Stored records

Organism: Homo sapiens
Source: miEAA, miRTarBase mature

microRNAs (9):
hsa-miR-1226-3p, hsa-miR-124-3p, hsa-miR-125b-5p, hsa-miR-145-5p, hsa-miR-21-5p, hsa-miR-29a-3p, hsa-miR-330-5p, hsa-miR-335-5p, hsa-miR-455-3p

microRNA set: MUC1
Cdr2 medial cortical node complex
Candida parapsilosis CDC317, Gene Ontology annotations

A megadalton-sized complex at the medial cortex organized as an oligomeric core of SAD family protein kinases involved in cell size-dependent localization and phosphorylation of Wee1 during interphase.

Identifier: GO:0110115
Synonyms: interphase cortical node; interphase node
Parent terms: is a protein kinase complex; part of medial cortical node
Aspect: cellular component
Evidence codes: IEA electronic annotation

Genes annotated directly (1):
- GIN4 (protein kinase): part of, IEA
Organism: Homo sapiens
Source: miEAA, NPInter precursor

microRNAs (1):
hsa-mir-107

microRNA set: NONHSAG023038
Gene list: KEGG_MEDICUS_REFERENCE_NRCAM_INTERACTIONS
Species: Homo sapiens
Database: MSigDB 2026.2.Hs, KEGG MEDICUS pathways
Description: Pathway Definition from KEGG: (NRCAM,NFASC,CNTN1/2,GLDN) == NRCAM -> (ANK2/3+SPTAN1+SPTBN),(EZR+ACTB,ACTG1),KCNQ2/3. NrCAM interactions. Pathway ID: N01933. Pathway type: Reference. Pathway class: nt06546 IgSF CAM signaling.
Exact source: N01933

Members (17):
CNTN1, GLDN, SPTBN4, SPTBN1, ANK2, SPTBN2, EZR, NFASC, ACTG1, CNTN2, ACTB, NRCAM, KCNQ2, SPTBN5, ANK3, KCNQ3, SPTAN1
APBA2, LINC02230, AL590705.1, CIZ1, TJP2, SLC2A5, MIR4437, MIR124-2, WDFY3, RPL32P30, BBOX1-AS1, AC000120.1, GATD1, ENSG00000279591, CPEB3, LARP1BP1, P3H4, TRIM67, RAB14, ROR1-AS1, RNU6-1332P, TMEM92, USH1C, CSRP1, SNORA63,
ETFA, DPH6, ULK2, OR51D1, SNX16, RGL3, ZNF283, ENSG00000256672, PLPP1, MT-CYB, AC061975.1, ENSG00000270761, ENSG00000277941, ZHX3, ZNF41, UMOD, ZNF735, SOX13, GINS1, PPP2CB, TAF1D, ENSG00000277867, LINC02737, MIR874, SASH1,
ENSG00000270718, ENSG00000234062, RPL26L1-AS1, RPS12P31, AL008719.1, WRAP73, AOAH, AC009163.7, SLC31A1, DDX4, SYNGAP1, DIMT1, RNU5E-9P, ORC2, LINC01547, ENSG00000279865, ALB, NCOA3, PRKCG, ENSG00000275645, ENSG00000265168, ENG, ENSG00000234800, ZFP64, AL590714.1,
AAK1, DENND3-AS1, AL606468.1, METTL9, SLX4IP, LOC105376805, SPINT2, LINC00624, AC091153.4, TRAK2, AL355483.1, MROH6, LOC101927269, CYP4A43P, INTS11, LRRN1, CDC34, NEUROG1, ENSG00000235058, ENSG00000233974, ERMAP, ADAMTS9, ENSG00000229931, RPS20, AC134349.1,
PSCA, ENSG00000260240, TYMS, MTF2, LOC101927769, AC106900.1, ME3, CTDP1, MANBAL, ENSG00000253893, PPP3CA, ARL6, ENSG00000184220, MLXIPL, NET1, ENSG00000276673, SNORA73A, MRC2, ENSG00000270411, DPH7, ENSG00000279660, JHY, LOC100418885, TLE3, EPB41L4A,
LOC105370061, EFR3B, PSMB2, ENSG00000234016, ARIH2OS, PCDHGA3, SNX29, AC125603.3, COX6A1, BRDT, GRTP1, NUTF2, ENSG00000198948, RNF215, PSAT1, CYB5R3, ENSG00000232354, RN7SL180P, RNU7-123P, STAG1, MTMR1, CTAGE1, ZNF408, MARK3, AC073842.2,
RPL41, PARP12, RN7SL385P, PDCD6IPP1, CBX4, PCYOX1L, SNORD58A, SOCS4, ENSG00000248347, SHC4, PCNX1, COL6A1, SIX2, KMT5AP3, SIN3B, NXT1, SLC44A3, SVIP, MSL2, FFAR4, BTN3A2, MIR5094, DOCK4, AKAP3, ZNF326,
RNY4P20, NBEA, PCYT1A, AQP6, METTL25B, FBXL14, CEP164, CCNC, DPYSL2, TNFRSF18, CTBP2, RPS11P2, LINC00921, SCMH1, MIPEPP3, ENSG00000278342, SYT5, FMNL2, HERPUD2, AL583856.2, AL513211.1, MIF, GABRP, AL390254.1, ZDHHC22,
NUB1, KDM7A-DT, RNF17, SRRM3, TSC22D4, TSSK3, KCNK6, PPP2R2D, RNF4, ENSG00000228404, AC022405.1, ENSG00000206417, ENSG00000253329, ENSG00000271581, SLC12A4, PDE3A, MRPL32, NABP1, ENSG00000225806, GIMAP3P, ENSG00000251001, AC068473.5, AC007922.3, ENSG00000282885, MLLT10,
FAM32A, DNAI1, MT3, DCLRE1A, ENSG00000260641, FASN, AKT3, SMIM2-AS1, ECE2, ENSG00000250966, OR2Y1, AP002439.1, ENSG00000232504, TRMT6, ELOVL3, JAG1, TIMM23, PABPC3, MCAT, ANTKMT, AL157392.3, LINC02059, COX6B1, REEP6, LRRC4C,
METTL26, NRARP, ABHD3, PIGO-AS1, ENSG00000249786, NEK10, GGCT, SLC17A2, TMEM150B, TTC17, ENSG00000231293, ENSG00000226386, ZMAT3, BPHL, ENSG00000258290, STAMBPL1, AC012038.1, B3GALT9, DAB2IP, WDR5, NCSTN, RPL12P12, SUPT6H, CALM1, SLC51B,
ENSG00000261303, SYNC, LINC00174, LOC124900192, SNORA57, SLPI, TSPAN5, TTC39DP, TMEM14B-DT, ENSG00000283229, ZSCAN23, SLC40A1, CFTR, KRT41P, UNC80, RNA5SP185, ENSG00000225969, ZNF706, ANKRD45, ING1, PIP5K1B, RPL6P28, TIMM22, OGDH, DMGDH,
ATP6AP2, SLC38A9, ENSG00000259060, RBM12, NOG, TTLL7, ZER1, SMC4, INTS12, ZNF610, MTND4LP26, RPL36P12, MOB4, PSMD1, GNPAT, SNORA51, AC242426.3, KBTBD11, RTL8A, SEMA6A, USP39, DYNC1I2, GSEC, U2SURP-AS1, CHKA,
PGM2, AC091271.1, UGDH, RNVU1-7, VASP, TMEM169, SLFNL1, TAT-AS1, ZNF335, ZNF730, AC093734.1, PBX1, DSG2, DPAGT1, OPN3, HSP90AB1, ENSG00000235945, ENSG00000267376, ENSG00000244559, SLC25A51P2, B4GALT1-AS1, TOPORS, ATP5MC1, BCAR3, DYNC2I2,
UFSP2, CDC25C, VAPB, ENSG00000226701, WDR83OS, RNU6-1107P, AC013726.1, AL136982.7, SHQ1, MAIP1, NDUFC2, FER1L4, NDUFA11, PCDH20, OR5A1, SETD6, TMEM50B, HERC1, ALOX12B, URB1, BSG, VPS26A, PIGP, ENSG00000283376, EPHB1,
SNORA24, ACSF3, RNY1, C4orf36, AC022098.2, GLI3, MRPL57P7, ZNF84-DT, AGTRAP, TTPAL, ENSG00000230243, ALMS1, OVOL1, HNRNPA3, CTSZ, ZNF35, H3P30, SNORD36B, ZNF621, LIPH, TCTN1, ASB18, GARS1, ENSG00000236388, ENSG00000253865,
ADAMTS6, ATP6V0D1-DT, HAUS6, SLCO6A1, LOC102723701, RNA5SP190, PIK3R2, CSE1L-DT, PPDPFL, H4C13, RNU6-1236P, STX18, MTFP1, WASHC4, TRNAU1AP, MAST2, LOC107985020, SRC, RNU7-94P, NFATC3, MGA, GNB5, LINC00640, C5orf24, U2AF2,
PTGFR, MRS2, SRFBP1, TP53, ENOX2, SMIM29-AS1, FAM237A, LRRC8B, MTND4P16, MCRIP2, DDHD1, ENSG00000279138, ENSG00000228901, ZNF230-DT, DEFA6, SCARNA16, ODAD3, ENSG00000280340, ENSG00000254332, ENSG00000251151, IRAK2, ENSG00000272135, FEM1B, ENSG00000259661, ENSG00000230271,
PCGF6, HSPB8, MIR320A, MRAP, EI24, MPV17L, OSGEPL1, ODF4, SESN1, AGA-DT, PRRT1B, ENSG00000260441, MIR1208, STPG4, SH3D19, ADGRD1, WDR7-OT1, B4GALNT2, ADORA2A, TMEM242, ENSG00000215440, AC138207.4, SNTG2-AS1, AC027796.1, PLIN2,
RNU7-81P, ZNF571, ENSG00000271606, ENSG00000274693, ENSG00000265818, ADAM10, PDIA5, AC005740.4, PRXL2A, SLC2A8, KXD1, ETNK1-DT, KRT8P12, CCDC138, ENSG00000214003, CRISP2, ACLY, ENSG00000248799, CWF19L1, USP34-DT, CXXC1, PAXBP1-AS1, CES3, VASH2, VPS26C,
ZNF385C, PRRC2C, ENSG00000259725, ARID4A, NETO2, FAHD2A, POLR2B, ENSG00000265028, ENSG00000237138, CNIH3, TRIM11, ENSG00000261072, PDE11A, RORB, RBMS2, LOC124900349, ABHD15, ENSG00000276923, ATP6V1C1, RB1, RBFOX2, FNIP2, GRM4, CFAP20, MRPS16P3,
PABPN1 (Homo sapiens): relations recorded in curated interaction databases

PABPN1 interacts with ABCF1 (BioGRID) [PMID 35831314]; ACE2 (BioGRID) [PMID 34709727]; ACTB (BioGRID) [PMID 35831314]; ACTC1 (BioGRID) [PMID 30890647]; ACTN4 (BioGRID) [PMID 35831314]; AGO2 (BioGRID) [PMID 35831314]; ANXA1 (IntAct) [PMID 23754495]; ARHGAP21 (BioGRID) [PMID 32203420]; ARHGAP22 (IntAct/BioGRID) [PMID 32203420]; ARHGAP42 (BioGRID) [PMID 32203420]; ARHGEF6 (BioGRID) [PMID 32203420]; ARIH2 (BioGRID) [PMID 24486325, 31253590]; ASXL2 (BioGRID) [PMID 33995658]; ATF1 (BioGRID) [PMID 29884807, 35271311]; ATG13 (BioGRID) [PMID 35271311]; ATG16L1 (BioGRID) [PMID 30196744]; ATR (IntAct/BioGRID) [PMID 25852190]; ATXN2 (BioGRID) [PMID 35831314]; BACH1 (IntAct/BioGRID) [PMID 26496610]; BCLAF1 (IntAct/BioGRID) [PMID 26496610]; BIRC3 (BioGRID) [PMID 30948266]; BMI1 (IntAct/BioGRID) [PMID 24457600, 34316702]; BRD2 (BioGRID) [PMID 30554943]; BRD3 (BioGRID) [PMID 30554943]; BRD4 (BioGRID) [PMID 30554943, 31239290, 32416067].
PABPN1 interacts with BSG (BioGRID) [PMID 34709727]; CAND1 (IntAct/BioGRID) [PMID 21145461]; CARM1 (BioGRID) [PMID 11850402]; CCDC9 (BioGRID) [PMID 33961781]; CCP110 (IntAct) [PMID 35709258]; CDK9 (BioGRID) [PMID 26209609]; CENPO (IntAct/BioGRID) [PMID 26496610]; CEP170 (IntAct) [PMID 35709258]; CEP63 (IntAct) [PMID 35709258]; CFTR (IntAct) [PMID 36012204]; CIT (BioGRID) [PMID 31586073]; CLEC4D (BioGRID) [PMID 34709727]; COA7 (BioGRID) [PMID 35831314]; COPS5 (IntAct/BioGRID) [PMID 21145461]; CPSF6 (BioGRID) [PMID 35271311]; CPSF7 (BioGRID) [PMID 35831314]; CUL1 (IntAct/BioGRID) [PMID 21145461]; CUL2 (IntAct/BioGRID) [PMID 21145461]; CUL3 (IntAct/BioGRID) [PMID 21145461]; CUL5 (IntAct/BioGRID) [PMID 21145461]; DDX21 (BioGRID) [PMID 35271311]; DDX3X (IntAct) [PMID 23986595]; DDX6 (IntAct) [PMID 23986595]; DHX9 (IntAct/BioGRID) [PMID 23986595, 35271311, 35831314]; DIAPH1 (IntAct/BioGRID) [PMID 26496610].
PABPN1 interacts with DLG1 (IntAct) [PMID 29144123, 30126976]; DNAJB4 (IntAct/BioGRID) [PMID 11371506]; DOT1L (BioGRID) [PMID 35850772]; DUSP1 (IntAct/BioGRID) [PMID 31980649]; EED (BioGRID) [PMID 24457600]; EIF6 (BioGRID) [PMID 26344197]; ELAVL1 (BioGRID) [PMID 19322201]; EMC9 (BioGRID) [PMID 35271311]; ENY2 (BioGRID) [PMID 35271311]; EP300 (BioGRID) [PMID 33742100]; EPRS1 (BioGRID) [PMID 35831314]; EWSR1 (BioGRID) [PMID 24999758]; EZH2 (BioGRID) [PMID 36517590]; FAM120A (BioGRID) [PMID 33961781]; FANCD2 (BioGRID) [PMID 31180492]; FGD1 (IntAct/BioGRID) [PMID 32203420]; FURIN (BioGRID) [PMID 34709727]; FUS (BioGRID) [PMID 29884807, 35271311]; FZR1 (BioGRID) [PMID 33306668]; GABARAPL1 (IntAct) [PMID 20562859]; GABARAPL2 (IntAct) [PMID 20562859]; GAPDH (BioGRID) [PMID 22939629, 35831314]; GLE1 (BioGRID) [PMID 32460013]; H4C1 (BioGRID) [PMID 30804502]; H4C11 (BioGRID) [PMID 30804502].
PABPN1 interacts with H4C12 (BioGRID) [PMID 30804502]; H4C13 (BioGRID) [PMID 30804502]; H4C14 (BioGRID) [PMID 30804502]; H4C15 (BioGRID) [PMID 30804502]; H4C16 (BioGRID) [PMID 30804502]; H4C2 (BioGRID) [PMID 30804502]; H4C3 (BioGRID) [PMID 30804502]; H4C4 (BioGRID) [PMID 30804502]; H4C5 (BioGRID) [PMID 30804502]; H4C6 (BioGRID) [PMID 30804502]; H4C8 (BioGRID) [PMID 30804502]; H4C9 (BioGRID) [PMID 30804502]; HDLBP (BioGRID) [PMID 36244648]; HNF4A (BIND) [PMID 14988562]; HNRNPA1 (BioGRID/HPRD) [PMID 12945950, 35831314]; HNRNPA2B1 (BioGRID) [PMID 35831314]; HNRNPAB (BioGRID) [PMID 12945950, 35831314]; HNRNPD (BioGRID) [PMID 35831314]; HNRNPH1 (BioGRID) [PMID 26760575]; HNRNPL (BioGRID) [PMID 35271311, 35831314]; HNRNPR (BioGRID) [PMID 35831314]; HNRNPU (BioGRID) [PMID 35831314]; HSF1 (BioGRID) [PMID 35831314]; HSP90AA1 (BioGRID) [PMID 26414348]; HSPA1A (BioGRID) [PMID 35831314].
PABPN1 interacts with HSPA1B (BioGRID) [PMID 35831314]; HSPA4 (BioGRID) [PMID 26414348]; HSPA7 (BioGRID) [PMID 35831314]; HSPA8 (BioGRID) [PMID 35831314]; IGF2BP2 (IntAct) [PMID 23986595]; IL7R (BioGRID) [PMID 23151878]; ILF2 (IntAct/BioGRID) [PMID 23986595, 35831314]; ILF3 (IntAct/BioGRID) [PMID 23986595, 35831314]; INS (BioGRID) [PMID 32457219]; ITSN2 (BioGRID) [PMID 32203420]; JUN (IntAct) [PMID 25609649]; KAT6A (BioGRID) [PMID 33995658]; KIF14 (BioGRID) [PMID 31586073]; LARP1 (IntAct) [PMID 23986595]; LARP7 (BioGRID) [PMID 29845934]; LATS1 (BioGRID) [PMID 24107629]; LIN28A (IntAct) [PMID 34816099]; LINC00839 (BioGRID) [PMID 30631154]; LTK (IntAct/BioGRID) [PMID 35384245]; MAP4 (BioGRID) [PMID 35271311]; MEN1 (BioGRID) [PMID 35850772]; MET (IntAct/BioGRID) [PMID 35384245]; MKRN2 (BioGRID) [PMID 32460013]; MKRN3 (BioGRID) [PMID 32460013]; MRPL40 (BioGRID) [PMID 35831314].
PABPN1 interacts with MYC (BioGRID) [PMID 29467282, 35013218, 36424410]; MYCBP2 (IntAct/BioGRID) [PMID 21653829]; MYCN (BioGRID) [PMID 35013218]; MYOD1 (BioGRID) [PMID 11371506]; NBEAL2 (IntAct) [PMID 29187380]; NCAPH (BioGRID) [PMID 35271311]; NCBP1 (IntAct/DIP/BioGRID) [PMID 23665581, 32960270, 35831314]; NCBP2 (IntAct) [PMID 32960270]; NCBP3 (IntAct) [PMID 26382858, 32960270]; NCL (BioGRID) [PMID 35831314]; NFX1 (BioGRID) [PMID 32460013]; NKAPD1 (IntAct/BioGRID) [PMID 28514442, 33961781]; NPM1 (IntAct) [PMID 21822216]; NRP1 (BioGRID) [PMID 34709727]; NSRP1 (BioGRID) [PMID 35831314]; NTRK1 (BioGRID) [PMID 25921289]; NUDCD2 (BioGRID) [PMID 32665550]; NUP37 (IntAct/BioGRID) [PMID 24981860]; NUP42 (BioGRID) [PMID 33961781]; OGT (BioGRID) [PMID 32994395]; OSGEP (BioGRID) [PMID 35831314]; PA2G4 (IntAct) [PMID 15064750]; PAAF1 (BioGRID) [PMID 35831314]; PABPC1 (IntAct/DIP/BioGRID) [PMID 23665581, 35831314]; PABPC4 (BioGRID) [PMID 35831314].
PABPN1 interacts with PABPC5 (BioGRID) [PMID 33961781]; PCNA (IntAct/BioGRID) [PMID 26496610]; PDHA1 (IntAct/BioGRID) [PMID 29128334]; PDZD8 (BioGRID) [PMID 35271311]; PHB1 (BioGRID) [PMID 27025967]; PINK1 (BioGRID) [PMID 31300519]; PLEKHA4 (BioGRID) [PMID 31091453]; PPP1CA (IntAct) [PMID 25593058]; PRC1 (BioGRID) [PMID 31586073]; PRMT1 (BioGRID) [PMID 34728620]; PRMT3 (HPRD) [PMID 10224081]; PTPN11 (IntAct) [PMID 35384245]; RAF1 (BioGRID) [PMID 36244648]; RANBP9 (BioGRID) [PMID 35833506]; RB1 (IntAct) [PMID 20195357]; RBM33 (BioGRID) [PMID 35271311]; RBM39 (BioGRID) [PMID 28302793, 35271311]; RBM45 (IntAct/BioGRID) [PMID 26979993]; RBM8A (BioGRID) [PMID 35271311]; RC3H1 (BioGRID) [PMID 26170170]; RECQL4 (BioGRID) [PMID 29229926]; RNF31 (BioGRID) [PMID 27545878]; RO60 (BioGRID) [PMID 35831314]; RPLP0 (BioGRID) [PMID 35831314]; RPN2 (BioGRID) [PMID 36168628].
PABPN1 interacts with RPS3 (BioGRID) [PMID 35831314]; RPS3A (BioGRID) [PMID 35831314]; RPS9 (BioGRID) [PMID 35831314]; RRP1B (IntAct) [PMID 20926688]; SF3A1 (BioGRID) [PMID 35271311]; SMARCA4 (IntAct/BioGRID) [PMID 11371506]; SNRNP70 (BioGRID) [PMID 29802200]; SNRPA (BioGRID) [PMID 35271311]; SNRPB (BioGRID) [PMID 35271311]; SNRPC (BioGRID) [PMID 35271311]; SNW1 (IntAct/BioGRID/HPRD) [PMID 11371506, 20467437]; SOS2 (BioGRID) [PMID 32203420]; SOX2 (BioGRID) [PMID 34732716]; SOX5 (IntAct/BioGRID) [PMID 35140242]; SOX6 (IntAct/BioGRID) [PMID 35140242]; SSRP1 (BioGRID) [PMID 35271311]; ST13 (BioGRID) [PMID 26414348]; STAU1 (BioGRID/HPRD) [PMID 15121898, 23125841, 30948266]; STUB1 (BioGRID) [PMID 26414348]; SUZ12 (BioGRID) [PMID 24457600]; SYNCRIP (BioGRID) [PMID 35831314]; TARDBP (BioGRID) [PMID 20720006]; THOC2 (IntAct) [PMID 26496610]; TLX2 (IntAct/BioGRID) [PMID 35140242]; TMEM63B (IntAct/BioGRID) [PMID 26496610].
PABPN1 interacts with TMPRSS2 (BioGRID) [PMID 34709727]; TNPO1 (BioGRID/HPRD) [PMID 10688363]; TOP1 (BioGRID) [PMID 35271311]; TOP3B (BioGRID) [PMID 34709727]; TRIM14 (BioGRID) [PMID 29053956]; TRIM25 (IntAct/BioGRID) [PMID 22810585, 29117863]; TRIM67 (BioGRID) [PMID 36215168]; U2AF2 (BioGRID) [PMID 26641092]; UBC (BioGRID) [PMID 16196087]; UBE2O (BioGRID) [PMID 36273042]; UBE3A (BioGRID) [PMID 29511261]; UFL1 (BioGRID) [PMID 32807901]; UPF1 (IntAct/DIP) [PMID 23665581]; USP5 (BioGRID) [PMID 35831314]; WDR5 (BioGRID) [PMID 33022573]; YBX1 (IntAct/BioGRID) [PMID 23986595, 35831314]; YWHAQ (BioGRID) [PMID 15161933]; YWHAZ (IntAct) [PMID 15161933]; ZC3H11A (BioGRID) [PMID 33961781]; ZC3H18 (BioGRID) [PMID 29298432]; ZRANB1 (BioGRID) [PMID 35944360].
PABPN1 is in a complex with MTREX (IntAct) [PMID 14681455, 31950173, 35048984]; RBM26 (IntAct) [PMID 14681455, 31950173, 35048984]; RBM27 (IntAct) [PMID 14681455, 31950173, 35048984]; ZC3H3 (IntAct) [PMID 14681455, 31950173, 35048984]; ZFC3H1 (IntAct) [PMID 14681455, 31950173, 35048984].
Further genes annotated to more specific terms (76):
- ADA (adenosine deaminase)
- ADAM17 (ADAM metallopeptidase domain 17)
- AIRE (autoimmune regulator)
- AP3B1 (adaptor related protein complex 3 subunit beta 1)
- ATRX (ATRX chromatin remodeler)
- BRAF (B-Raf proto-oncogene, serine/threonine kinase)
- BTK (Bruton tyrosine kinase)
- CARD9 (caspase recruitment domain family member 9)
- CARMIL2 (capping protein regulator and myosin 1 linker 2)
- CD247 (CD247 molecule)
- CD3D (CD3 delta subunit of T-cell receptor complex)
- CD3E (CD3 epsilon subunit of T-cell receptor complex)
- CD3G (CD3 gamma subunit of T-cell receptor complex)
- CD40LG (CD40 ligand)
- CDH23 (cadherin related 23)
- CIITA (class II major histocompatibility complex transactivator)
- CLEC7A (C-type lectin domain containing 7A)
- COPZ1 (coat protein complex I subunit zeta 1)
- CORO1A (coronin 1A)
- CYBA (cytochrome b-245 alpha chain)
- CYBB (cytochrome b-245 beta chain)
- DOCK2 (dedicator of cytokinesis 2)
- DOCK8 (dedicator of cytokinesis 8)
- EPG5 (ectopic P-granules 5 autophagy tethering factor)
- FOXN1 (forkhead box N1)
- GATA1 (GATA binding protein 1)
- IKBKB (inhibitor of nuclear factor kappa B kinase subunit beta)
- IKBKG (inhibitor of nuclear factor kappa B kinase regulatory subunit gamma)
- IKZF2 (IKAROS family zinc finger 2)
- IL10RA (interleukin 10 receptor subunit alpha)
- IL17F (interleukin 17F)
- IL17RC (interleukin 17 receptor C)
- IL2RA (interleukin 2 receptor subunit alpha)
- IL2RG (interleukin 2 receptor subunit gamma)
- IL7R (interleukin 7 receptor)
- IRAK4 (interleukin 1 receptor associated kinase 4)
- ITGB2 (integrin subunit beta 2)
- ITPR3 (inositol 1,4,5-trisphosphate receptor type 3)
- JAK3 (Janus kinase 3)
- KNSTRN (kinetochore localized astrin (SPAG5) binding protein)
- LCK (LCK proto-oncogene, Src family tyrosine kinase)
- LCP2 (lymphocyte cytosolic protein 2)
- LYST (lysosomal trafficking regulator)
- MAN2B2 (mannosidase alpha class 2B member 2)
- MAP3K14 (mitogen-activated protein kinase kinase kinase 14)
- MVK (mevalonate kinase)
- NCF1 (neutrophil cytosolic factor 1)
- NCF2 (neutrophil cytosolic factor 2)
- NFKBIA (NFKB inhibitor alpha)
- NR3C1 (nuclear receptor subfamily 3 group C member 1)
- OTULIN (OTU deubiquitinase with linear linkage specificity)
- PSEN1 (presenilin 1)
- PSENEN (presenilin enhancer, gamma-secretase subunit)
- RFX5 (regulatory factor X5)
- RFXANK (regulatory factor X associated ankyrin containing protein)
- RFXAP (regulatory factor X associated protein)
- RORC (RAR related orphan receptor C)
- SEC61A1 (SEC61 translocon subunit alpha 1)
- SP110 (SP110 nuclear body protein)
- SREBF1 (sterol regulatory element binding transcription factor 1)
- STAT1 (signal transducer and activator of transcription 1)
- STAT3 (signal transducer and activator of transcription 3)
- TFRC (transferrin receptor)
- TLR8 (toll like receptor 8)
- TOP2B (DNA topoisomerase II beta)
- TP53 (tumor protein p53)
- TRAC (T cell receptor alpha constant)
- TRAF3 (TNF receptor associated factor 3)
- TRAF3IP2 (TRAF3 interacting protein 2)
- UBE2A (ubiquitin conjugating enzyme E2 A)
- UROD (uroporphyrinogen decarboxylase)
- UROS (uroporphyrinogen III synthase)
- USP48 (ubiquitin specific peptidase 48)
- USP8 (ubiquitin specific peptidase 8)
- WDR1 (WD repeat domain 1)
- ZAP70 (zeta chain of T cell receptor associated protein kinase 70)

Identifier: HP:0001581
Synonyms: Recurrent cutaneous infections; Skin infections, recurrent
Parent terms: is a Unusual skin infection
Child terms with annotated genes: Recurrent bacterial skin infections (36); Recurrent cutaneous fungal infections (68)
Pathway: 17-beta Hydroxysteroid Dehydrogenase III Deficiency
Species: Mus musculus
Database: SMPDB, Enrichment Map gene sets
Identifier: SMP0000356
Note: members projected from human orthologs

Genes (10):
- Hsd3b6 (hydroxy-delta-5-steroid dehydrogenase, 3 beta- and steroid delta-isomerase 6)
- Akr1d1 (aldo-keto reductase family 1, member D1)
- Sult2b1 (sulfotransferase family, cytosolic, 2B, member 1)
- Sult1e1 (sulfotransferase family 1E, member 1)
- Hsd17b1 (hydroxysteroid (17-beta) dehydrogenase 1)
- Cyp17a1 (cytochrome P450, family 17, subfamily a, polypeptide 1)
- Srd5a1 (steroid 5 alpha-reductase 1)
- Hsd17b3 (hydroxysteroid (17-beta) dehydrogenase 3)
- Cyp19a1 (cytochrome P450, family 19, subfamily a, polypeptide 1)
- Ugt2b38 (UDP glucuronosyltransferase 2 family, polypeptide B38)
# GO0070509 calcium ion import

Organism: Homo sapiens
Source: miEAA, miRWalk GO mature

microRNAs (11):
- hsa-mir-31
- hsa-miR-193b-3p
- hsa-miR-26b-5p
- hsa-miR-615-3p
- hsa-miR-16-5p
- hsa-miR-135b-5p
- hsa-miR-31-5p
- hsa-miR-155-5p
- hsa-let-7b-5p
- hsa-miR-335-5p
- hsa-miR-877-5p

Your assignment
The answer should be only the number of lines in the data that contain the string "from".

Exercise result
2